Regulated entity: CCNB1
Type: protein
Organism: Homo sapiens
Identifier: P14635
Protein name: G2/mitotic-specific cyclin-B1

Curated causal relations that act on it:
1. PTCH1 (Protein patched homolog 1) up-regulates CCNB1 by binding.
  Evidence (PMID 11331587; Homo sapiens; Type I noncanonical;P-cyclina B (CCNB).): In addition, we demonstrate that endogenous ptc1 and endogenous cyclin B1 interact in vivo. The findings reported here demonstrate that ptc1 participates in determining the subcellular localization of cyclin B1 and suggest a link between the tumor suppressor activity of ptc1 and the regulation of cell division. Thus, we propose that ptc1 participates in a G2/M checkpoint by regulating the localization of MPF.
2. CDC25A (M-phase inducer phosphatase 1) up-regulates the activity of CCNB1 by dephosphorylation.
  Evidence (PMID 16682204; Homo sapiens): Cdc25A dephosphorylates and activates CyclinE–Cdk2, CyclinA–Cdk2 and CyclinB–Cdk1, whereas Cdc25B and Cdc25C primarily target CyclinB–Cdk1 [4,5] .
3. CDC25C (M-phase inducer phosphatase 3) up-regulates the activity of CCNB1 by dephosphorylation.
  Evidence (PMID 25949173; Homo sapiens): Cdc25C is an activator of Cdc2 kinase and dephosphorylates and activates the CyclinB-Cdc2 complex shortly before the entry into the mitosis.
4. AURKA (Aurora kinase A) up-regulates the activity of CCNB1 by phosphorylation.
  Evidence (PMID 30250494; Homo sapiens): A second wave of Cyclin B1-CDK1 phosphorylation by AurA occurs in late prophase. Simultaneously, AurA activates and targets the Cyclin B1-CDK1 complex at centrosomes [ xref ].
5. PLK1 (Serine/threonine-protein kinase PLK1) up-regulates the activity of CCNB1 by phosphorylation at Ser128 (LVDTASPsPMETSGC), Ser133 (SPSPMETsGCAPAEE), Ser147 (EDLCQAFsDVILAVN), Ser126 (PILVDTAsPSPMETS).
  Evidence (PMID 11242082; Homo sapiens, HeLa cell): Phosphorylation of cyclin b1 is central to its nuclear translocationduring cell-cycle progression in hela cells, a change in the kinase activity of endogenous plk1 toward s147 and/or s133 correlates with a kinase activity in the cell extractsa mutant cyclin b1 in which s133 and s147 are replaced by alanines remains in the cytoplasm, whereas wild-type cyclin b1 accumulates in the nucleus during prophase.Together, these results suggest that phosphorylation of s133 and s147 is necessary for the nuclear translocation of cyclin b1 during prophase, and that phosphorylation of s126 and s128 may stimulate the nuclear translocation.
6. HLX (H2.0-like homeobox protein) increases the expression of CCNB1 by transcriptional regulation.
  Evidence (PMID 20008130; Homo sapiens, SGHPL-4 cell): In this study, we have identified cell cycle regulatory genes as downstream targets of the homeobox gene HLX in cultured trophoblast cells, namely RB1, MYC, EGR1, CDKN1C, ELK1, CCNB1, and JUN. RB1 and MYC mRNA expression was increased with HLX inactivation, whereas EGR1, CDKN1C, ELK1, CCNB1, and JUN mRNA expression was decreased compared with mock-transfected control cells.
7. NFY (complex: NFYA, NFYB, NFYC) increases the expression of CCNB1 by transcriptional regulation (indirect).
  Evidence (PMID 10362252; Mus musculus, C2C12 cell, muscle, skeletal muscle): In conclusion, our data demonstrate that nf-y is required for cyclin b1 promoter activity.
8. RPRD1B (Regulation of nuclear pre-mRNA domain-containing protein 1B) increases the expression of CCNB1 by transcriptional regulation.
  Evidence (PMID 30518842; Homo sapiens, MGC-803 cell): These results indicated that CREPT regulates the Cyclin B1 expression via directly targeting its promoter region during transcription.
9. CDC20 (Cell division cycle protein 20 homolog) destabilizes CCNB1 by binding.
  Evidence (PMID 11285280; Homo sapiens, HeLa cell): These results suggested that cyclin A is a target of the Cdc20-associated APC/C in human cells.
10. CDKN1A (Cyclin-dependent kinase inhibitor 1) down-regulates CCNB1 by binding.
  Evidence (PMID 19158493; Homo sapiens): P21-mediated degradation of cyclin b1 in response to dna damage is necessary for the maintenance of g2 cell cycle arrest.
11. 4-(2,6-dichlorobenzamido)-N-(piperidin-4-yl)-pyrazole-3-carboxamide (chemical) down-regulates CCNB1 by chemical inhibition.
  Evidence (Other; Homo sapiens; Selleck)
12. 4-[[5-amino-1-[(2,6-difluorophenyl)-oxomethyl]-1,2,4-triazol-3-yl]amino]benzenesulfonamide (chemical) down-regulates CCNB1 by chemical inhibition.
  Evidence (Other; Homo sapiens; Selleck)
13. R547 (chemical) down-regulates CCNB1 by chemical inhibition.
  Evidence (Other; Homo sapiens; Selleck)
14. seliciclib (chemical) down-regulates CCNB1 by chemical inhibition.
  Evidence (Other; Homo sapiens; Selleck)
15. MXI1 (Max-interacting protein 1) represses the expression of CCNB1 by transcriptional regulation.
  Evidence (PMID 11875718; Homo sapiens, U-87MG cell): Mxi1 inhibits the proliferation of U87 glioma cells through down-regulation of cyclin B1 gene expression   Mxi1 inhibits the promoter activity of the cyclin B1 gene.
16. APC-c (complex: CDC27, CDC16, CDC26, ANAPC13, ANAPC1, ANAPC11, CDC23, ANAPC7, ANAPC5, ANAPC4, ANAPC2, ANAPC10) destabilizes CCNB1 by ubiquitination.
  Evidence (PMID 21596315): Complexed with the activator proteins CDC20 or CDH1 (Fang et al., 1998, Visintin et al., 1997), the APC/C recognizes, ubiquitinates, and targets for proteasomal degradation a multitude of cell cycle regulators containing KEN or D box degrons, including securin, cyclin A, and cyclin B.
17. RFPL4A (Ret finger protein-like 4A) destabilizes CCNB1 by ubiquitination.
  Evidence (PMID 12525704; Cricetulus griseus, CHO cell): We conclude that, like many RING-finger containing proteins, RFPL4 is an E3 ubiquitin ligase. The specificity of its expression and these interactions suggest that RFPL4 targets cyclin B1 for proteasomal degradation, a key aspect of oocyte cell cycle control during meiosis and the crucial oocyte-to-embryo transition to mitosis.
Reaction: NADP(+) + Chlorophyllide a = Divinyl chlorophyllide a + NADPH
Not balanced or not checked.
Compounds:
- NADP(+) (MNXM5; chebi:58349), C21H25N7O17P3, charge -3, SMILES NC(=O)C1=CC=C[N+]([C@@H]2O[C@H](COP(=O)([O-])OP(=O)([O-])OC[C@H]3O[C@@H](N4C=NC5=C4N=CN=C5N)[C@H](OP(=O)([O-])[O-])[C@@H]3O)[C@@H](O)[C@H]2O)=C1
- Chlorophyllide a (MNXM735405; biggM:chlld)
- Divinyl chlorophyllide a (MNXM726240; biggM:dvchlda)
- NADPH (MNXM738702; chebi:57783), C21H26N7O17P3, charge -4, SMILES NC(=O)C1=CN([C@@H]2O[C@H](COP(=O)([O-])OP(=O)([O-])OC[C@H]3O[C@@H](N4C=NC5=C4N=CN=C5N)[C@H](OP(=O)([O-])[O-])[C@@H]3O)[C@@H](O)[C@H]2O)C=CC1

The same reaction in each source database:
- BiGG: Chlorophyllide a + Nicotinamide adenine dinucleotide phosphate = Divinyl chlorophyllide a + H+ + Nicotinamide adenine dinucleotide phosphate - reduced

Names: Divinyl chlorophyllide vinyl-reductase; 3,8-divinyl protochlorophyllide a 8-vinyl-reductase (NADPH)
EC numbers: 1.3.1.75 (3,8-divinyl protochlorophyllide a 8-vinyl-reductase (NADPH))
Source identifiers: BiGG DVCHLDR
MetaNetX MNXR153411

◆ ◆ ◆

All lines from the one containing "- NADP(+) (MNXM5;" to the last line of the material above must be copied exactly, and only those.

- NADP(+) (MNXM5; chebi:58349), C21H25N7O17P3, charge -3, SMILES NC(=O)C1=CC=C[N+]([C@@H]2O[C@H](COP(=O)([O-])OP(=O)([O-])OC[C@H]3O[C@@H](N4C=NC5=C4N=CN=C5N)[C@H](OP(=O)([O-])[O-])[C@@H]3O)[C@@H](O)[C@H]2O)=C1
- Chlorophyllide a (MNXM735405; biggM:chlld)
- Divinyl chlorophyllide a (MNXM726240; biggM:dvchlda)
- NADPH (MNXM738702; chebi:57783), C21H26N7O17P3, charge -4, SMILES NC(=O)C1=CN([C@@H]2O[C@H](COP(=O)([O-])OP(=O)([O-])OC[C@H]3O[C@@H](N4C=NC5=C4N=CN=C5N)[C@H](OP(=O)([O-])[O-])[C@@H]3O)[C@@H](O)[C@H]2O)C=CC1

The same reaction in each source database:
- BiGG: Chlorophyllide a + Nicotinamide adenine dinucleotide phosphate = Divinyl chlorophyllide a + H+ + Nicotinamide adenine dinucleotide phosphate - reduced

Names: Divinyl chlorophyllide vinyl-reductase; 3,8-divinyl protochlorophyllide a 8-vinyl-reductase (NADPH)
EC numbers: 1.3.1.75 (3,8-divinyl protochlorophyllide a 8-vinyl-reductase (NADPH))
Source identifiers: BiGG DVCHLDR
MetaNetX MNXR153411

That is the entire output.